This is the documentation of a voyage.
Should I say, it is the documentation of the steps needed for the voyage. One day, with enough luck, we will see written the details of the actual journey, but first we start here–with only the framework we were all given. Perhaps rusty with years of abuse. Perhaps the sides moldy and weighted with barnacles and calcified scum. Maybe the figurehead that adorns our prow is gaudy and terrifying, a symbol we didn’t understand at the time that has only brought us bad luck.
As we all have, I have been on voyages before, and none without their purpose. But at one point, as it is always told, I lost my way. The sea during those first journeys was rough, and I wasn’t ready.
It broke into wide chasms, and I wrapped myself up in the garish blankets I had brought with me, ill prepared for the storms.
I stayed there for such a long while that even when the skies had calmed, and the ocean lay in perfect stillness, I still kept to my quarters. And even as I made it back, safely to shore, and my friends and family dragged the boat inland, far away from the sea and its dangers, still I lay. And soon I began to fume with anger and shame that I had not had the support, not had the preparation that I should have. That I had been afraid. And that fear was now veiled, in shame, as hatred.
I enjoyed this feeling–I replaced the flashy trimmings I had naively picked out before with rugged, spiteful symbols. I gathered up everything that was offensive and carefully adorned myself with them, ashamed of the fear that the ocean has exposed to me before.
I had been living that way for years, until I woke up one day with the longing of the sea-smell that had infused the air of my memories from long ago. Longing to feel the wide chasms open below my ship, giving my stomach a lurch and a shift.
The fear hasn’t gone, but with it admiration–of both the sea and my survival of it, and the need to find my place in it again, this time perhaps more prepared–not with figureheads of mermaids and colorful lanterns, nor with the black sails of hatred and spite, but with those things that lie outside of me–the surface of the sea, and the air, and the abyss that falls both below and above it.
I do not propose to know all of the answers. This log will be, at the most, an attempt in finding those answers. I have not come out on the other side, and I don’t claim to know what it looks like. To be quite honest, I distrust most who claim they have, and give answers and absolutes–as every voyage is different, every ship came to be from different decision about the type of lumber used, about the reinforcements, about the fabric of the sails or the fuel of the engine. Every destination has different coordinates. And every voyager is a different person
It will be a test for me to positively interpret back to you the ebbs and flows, the tides and moons as they occur, and allow some insight into my interpretations, but more than anything, I encourage your own translation, in your own terms, and with your own ship.
I will spend my time adding to and taking away, constantly pushing myself towards the destination I want, fully knowing that that destination will constantly be changing, and enjoying the journey along the way.
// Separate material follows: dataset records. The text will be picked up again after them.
Organism: Homo sapiens
Source: miEAA, GO Annotations indirect mature

microRNAs (1):
hsa-miR-335-5p

microRNA set: sucrose biosynthetic process (GO:0005986)
GO term: regulation of division septum assembly
Species: Candidozyma auris
Database: Gene Ontology annotations
Description: Any process that modulates the frequency, rate or extent of division septum formation. Division septum formation is the assembly and arrangement of a septum that spans the plasma membrane interface between progeny cells following cytokinesis.
Identifier: GO:0032955
Synonyms: regulation of division septum formation
Parent terms: is a regulation of cell septum assembly
Regulates: regulates division septum assembly
Child terms with annotated genes: positive regulation of division septum assembly (6); negative regulation of division septum assembly (2); regulation of mitotic division septum assembly (9)
Aspect: biological process
Evidence codes: IEA electronic annotation

Genes annotated directly (3):
- B9J08_000269: acts upstream of or within, IEA
- RHO1 (Rho family GTPase RHO1): acts upstream of or within, IEA
- B9J08_000417: acts upstream of or within, IEA

Further genes annotated to more specific terms (8):
- B9J08_002487
- B9J08_002497
- B9J08_002829
- B9J08_003081
- B9J08_003424
- B9J08_004757
- B9J08_004955
- CNA1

I plan to document it all here–the successful anchoring into the shores of my choosing, the unsuccessful crashes of wild storms, fires, mutinies, the times that I’m thrown overboard and have to swim back to shore, and the times that I consciously jump ship, feeling the need to succumb to the wild ocean around me. But first, we start with the building, and the taking away. The busy preparation and sea-wild anticipation.
The voyage starts with understanding my current position. Looking with absolute scrutiny at the landscape in which I reside, not focusing too much on either the rugged beauty of it’s cliffs, nor the painful drudgery of it’s dried plains–the terrifying rapids which lead to the sea, nor the ease and comfort that comes from the small hill I currently reside, that begs me now to stay. Apart, these features tell their own story, but only together do they tell mine.